BEGIN Data provided

- 1-Acyl-sn-glycero-3-phosphoglycerol (n-C14:0) + H2O -> Glycerophosphoglycerol + H+ + tetradecanoate (n-C14:0) in the cytosol. Lysophospholipase L1 (2-acylglycerophosphoglycerol, n-C14:0) (EC 3.1.1.5), encoded by ERR2221356.contigs.RAST.CDS.486 or ERR2221356.contigs.RAST.CDS.1889 or ERR2221356.contigs.RAST.CDS.1673 or ERR2221356.contigs.RAST.CDS.1329 or ERR2221356.contigs.RAST.CDS.1686.
- 1-Acyl-sn-glycero-3-phosphoglycerol (n-C14:1) + H2O -> Glycerophosphoglycerol + H+ + tetradecenoate (n-C14:1) in the cytosol. Lysophospholipase L1 (2-acylglycerophosphoglycerol, n-C14:1) (EC 3.1.1.5), encoded by ERR2221356.contigs.RAST.CDS.1686 or ERR2221356.contigs.RAST.CDS.1889 or ERR2221356.contigs.RAST.CDS.486 or ERR2221356.contigs.RAST.CDS.1329 or ERR2221356.contigs.RAST.CDS.1673.
- 1-Acyl-sn-glycero-3-phosphoglycerol (n-C16:0) + H2O -> Glycerophosphoglycerol + H+ + Hexadecanoate (n-C16:0) in the cytosol. Lysophospholipase L1 (2-acylglycerophosphoglycerol, n-C16:0) (EC 3.1.1.5), encoded by ERR2221356.contigs.RAST.CDS.1329 or ERR2221356.contigs.RAST.CDS.1673 or ERR2221356.contigs.RAST.CDS.1889 or ERR2221356.contigs.RAST.CDS.486 or ERR2221356.contigs.RAST.CDS.1686.
- 1-Acyl-sn-glycero-3-phosphoglycerol (n-C16:1) + H2O -> Glycerophosphoglycerol + H+ + Hexadecenoate (n-C16:1) in the cytosol. Lysophospholipase L1 (2-acylglycerophosphoglycerol, n-C16:1) (EC 3.1.1.5), encoded by ERR2221356.contigs.RAST.CDS.1686 or ERR2221356.contigs.RAST.CDS.1673 or ERR2221356.contigs.RAST.CDS.1329 or ERR2221356.contigs.RAST.CDS.486 or ERR2221356.contigs.RAST.CDS.1889.
- 1-Acyl-sn-glycero-3-phosphoglycerol (n-C18:0) + H2O -> Glycerophosphoglycerol + H+ + octadecanoate (n-C18:0) in the cytosol. Lysophospholipase L1 (2-acylglycerophosphoglycerol, n-C18:0) (EC 3.1.1.5), encoded by ERR2221356.contigs.RAST.CDS.1686 or ERR2221356.contigs.RAST.CDS.486 or ERR2221356.contigs.RAST.CDS.1889 or ERR2221356.contigs.RAST.CDS.1673 or ERR2221356.contigs.RAST.CDS.1329.
- 1-Acyl-sn-glycero-3-phosphoglycerol (n-C18:1) + H2O -> Glycerophosphoglycerol + H+ + octadecenoate (n-C18:1) in the cytosol. Lysophospholipase L1 (2-acylglycerophosphoglycerol, n-C18:1) (EC 3.1.1.5), encoded by ERR2221356.contigs.RAST.CDS.1686 or ERR2221356.contigs.RAST.CDS.486 or ERR2221356.contigs.RAST.CDS.1889 or ERR2221356.contigs.RAST.CDS.1673 or ERR2221356.contigs.RAST.CDS.1329.
- 2-dodecanoyl-sn-glycerol 3-phosphate + H2O -> laurate + Glycerol 3-phosphate + 2 H+ in the cytosol. Lysophospholipase L2 (2-acylglycerophosphotidate, n-C12:0) (EC 3.1.1.5), encoded by ERR2221356.contigs.RAST.CDS.1686 or ERR2221356.contigs.RAST.CDS.1889 or ERR2221356.contigs.RAST.CDS.486 or ERR2221356.contigs.RAST.CDS.1329 or ERR2221356.contigs.RAST.CDS.1673.
- 2-tetradecanoyl-sn-glycerol 3-phosphate + H2O -> Glycerol 3-phosphate + 2 H+ + tetradecanoate (n-C14:0) in the cytosol. Lysophospholipase L2 (2-acylglycerophosphotidate, n-C14:0) (EC 3.1.1.5), encoded by ERR2221356.contigs.RAST.CDS.1329 or ERR2221356.contigs.RAST.CDS.1673 or ERR2221356.contigs.RAST.CDS.1889 or ERR2221356.contigs.RAST.CDS.486 or ERR2221356.contigs.RAST.CDS.1686.
- 2-tetradec-7-enoyl-sn-glycerol 3-phosphate + H2O -> Glycerol 3-phosphate + 2 H+ + tetradecenoate (n-C14:1) in the cytosol. Lysophospholipase L2 (2-acylglycerophosphotidate, n-C14:1) (EC 3.1.1.5), encoded by ERR2221356.contigs.RAST.CDS.1686 or ERR2221356.contigs.RAST.CDS.1329 or ERR2221356.contigs.RAST.CDS.1673 or ERR2221356.contigs.RAST.CDS.1889 or ERR2221356.contigs.RAST.CDS.486.
- 2-hexadecanoyl-sn-glycerol 3-phosphate + H2O -> Glycerol 3-phosphate + 2 H+ + Hexadecanoate (n-C16:0) in the cytosol. Lysophospholipase L2 (2-acylglycerophosphotidate, n-C16:0) (EC 3.1.1.5), encoded by ERR2221356.contigs.RAST.CDS.1673 or ERR2221356.contigs.RAST.CDS.1329 or ERR2221356.contigs.RAST.CDS.486 or ERR2221356.contigs.RAST.CDS.1889 or ERR2221356.contigs.RAST.CDS.1686.
- 2-hexadec-9-enoyl-sn-glycerol 3-phosphate + H2O -> Glycerol 3-phosphate + 2 H+ + Hexadecenoate (n-C16:1) in the cytosol. Lysophospholipase L2 (2-acylglycerophosphotidate, n-C16:1) (EC 3.1.1.5), encoded by ERR2221356.contigs.RAST.CDS.1889 or ERR2221356.contigs.RAST.CDS.486 or ERR2221356.contigs.RAST.CDS.1329 or ERR2221356.contigs.RAST.CDS.1673 or ERR2221356.contigs.RAST.CDS.1686.
- 2-octadecanoyl-sn-glycerol 3-phosphate + H2O -> Glycerol 3-phosphate + 2 H+ + octadecanoate (n-C18:0) in the cytosol. Lysophospholipase L2 (2-acylglycerophosphotidate, n-C18:0) (EC 3.1.1.5), encoded by ERR2221356.contigs.RAST.CDS.1889 or ERR2221356.contigs.RAST.CDS.486 or ERR2221356.contigs.RAST.CDS.1329 or ERR2221356.contigs.RAST.CDS.1673 or ERR2221356.contigs.RAST.CDS.1686.
- 2-octadec-11-enoyl-sn-glycerol 3-phosphate + H2O -> Glycerol 3-phosphate + 2 H+ + octadecenoate (n-C18:1) in the cytosol. Lysophospholipase L2 (2-acylglycerophosphotidate, n-C18:1) (EC 3.1.1.5), encoded by ERR2221356.contigs.RAST.CDS.1673 or ERR2221356.contigs.RAST.CDS.1329 or ERR2221356.contigs.RAST.CDS.486 or ERR2221356.contigs.RAST.CDS.1889 or ERR2221356.contigs.RAST.CDS.1686.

END Data provided

Within the entries, find all lines holding "octadecenoate" and copy each one.

> Answer to the problem:
- 1-Acyl-sn-glycero-3-phosphoglycerol (n-C18:1) + H2O -> Glycerophosphoglycerol + H+ + octadecenoate (n-C18:1) in the cytosol. Lysophospholipase L1 (2-acylglycerophosphoglycerol, n-C18:1) (EC 3.1.1.5), encoded by ERR2221356.contigs.RAST.CDS.1686 or ERR2221356.contigs.RAST.CDS.486 or ERR2221356.contigs.RAST.CDS.1889 or ERR2221356.contigs.RAST.CDS.1673 or ERR2221356.contigs.RAST.CDS.1329.
- 2-octadec-11-enoyl-sn-glycerol 3-phosphate + H2O -> Glycerol 3-phosphate + 2 H+ + octadecenoate (n-C18:1) in the cytosol. Lysophospholipase L2 (2-acylglycerophosphotidate, n-C18:1) (EC 3.1.1.5), encoded by ERR2221356.contigs.RAST.CDS.1673 or ERR2221356.contigs.RAST.CDS.1329 or ERR2221356.contigs.RAST.CDS.486 or ERR2221356.contigs.RAST.CDS.1889 or ERR2221356.contigs.RAST.CDS.1686.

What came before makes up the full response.